For this exercise, reproduce the entries below exactly, but only from the line containing "# Cardiolipin Biosynthesis" through the line containing "PMID 15057822, PMID", both included.

------

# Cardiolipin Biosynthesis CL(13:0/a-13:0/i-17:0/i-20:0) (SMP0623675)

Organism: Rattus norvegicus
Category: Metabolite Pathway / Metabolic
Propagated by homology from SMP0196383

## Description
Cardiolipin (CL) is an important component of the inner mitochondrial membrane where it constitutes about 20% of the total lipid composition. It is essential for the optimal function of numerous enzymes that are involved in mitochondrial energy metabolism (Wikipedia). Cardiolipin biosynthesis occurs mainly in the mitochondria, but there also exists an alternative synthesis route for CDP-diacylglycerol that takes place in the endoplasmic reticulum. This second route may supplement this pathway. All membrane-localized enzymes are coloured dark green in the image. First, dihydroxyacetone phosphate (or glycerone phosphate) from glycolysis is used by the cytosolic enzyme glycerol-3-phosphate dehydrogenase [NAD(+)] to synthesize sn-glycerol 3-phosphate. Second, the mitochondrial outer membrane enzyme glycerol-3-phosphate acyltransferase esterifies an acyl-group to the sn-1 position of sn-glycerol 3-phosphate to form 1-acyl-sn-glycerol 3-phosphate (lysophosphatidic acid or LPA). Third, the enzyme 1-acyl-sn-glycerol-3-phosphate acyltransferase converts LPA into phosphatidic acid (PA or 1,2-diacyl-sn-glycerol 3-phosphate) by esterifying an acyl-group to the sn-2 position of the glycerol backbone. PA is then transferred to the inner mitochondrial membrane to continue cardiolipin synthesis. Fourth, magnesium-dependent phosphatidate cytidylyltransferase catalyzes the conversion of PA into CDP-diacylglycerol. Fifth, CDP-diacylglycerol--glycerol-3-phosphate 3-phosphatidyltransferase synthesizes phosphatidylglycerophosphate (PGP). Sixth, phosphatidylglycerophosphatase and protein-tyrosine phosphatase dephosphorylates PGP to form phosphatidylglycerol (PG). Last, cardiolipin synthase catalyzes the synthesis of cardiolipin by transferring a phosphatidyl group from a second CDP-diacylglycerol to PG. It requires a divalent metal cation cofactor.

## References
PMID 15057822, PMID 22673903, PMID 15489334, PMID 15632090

------

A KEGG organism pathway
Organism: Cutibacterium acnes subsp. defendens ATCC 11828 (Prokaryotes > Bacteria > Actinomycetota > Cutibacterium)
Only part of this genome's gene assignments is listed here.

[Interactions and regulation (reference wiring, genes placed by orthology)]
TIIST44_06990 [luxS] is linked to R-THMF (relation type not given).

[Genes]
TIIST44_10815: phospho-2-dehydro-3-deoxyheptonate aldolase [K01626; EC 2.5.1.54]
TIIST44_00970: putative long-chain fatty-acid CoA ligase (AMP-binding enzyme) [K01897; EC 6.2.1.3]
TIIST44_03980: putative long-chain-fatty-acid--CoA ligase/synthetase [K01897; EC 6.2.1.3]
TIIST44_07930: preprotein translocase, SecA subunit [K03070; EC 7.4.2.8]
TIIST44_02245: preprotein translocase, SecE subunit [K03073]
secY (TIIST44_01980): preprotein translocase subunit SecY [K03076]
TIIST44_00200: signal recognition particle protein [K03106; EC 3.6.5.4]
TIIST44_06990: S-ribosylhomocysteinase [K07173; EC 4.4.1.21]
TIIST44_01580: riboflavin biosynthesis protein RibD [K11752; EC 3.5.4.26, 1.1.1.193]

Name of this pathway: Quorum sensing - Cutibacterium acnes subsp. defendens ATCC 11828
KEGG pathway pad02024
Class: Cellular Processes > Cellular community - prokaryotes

------

• Worked solution
# Cardiolipin Biosynthesis CL(13:0/a-13:0/i-17:0/i-20:0) (SMP0623675)

Organism: Rattus norvegicus
Category: Metabolite Pathway / Metabolic
Propagated by homology from SMP0196383

## Description
Cardiolipin (CL) is an important component of the inner mitochondrial membrane where it constitutes about 20% of the total lipid composition. It is essential for the optimal function of numerous enzymes that are involved in mitochondrial energy metabolism (Wikipedia). Cardiolipin biosynthesis occurs mainly in the mitochondria, but there also exists an alternative synthesis route for CDP-diacylglycerol that takes place in the endoplasmic reticulum. This second route may supplement this pathway. All membrane-localized enzymes are coloured dark green in the image. First, dihydroxyacetone phosphate (or glycerone phosphate) from glycolysis is used by the cytosolic enzyme glycerol-3-phosphate dehydrogenase [NAD(+)] to synthesize sn-glycerol 3-phosphate. Second, the mitochondrial outer membrane enzyme glycerol-3-phosphate acyltransferase esterifies an acyl-group to the sn-1 position of sn-glycerol 3-phosphate to form 1-acyl-sn-glycerol 3-phosphate (lysophosphatidic acid or LPA). Third, the enzyme 1-acyl-sn-glycerol-3-phosphate acyltransferase converts LPA into phosphatidic acid (PA or 1,2-diacyl-sn-glycerol 3-phosphate) by esterifying an acyl-group to the sn-2 position of the glycerol backbone. PA is then transferred to the inner mitochondrial membrane to continue cardiolipin synthesis. Fourth, magnesium-dependent phosphatidate cytidylyltransferase catalyzes the conversion of PA into CDP-diacylglycerol. Fifth, CDP-diacylglycerol--glycerol-3-phosphate 3-phosphatidyltransferase synthesizes phosphatidylglycerophosphate (PGP). Sixth, phosphatidylglycerophosphatase and protein-tyrosine phosphatase dephosphorylates PGP to form phosphatidylglycerol (PG). Last, cardiolipin synthase catalyzes the synthesis of cardiolipin by transferring a phosphatidyl group from a second CDP-diacylglycerol to PG. It requires a divalent metal cation cofactor.

## References
PMID 15057822, PMID 22673903, PMID 15489334, PMID 15632090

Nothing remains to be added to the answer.